(What you have to do) Match on the string "chain" in the entries below and return every matching line.

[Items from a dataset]
=== Section Start ===

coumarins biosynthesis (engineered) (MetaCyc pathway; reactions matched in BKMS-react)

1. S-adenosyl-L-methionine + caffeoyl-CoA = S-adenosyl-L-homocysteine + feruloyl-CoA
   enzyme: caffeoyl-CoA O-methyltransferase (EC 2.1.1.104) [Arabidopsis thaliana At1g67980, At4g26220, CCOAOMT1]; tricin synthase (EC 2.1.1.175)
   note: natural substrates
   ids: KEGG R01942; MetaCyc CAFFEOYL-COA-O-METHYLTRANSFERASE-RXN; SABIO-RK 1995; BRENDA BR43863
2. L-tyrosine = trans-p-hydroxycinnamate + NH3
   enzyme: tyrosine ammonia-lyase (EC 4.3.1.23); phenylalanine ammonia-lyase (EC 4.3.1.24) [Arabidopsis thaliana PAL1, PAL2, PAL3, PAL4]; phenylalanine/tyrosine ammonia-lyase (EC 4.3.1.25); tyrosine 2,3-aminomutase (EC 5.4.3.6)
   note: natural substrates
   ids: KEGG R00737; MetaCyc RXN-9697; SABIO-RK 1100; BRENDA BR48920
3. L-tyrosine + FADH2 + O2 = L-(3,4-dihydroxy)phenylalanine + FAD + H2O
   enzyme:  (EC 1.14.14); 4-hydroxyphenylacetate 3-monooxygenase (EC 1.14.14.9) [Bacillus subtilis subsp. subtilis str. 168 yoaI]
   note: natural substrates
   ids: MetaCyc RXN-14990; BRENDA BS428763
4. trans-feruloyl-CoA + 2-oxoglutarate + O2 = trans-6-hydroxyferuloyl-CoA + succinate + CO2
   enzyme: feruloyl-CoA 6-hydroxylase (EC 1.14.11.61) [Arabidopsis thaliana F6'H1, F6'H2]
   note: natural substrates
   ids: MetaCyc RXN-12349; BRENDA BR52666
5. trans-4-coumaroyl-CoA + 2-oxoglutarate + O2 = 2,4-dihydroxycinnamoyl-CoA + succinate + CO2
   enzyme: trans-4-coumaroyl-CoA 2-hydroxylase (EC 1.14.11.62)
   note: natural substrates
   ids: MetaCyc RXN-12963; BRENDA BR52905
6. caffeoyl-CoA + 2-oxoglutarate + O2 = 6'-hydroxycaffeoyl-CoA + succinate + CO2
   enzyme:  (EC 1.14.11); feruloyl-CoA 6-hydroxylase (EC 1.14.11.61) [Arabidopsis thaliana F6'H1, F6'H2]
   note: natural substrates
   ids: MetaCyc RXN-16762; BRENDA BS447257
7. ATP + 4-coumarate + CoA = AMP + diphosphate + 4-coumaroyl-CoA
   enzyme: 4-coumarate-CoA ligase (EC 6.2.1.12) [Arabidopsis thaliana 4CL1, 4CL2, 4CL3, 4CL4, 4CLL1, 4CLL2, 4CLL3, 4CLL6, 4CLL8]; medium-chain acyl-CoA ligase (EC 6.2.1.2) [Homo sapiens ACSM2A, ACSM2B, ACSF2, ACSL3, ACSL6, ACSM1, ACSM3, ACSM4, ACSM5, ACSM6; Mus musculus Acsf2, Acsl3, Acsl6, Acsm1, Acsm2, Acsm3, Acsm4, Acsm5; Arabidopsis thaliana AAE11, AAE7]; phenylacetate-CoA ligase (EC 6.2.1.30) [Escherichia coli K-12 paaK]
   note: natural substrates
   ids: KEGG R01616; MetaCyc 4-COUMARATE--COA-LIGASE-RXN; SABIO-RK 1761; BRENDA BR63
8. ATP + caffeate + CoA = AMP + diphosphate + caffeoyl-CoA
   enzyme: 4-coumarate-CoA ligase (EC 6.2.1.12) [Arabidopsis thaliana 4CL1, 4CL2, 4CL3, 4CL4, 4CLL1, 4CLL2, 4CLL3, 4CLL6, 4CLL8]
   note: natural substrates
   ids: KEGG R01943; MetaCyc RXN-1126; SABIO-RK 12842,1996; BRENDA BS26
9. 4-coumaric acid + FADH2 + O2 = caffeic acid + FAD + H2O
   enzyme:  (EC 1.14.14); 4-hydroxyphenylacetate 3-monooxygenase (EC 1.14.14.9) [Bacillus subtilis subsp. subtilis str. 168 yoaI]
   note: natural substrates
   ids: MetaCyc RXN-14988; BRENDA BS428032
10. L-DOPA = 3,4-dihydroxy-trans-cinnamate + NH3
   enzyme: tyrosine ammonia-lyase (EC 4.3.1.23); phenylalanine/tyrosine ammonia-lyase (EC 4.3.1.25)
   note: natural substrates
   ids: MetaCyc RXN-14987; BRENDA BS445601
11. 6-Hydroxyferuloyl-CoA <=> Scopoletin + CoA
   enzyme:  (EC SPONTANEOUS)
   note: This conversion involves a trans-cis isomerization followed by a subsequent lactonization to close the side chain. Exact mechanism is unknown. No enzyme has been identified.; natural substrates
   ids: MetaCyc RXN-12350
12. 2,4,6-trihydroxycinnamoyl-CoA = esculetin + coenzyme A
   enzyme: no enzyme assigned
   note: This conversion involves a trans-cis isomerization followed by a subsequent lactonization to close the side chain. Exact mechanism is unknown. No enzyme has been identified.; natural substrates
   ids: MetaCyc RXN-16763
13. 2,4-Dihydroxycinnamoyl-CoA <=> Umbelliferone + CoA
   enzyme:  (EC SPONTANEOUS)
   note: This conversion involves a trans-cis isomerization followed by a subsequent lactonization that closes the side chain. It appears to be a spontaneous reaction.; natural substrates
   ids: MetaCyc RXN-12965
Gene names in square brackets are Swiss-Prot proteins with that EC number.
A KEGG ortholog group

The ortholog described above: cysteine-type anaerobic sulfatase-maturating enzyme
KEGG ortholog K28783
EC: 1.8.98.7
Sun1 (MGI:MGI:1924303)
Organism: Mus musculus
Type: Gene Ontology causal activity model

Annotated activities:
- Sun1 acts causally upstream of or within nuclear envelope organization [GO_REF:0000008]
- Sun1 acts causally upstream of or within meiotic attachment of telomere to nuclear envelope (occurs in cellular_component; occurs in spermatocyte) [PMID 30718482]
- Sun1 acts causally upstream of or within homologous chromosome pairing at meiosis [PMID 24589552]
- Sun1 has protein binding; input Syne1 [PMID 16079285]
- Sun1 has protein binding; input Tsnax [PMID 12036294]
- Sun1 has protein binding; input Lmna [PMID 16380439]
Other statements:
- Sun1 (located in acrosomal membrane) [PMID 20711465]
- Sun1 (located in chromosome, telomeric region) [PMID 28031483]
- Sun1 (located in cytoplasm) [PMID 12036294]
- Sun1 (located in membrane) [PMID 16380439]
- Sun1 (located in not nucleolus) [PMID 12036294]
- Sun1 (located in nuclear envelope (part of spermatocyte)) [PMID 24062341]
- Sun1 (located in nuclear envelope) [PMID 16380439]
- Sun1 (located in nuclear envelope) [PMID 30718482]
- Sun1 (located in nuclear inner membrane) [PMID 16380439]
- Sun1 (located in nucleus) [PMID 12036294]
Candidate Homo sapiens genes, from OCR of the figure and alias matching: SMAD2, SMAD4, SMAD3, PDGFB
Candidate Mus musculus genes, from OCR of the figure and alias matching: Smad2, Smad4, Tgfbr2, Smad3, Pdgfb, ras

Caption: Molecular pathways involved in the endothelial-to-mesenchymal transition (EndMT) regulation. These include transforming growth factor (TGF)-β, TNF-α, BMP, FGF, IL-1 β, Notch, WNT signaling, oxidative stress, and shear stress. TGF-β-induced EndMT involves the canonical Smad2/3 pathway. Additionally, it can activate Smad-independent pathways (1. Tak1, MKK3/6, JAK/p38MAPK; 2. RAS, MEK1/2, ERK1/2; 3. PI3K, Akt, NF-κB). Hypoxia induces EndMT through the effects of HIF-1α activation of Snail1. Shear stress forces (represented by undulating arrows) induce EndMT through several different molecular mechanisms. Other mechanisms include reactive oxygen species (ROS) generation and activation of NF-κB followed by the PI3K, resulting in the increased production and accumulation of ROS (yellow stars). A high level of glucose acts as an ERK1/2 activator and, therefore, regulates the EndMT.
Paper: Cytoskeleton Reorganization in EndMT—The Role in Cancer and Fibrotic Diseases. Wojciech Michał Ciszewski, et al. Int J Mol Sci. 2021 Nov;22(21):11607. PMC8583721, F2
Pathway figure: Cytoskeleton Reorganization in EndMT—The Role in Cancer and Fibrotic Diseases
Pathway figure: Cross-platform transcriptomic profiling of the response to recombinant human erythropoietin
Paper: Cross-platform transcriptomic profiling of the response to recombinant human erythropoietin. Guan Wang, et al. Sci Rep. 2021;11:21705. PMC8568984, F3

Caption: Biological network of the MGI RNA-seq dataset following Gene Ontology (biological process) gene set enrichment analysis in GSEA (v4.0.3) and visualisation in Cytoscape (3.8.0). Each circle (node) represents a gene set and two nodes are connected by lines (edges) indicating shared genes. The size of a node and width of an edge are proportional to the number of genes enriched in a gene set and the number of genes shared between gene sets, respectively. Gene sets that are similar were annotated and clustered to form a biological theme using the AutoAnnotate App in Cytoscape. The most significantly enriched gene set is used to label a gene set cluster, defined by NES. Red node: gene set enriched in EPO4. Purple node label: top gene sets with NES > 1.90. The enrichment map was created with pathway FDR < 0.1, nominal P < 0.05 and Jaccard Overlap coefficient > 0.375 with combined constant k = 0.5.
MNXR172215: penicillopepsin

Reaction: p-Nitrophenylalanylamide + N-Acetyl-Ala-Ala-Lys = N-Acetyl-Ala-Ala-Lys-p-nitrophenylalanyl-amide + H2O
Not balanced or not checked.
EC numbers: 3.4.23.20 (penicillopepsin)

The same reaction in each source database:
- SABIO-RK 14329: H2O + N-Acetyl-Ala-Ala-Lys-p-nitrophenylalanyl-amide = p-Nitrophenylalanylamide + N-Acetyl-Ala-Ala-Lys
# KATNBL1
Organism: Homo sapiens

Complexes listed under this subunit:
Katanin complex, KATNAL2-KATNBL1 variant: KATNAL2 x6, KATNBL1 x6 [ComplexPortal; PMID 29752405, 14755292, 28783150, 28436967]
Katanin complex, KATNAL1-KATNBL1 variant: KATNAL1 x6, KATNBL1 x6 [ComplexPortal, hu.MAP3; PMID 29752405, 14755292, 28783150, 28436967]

=== Section End ===

(Result for this exercise)
   enzyme: 4-coumarate-CoA ligase (EC 6.2.1.12) [Arabidopsis thaliana 4CL1, 4CL2, 4CL3, 4CL4, 4CLL1, 4CLL2, 4CLL3, 4CLL6, 4CLL8]; medium-chain acyl-CoA ligase (EC 6.2.1.2) [Homo sapiens ACSM2A, ACSM2B, ACSF2, ACSL3, ACSL6, ACSM1, ACSM3, ACSM4, ACSM5, ACSM6; Mus musculus Acsf2, Acsl3, Acsl6, Acsm1, Acsm2, Acsm3, Acsm4, Acsm5; Arabidopsis thaliana AAE11, AAE7]; phenylacetate-CoA ligase (EC 6.2.1.30) [Escherichia coli K-12 paaK]
   note: This conversion involves a trans-cis isomerization followed by a subsequent lactonization to close the side chain. Exact mechanism is unknown. No enzyme has been identified.; natural substrates
   note: This conversion involves a trans-cis isomerization followed by a subsequent lactonization to close the side chain. Exact mechanism is unknown. No enzyme has been identified.; natural substrates
   note: This conversion involves a trans-cis isomerization followed by a subsequent lactonization that closes the side chain. It appears to be a spontaneous reaction.; natural substrates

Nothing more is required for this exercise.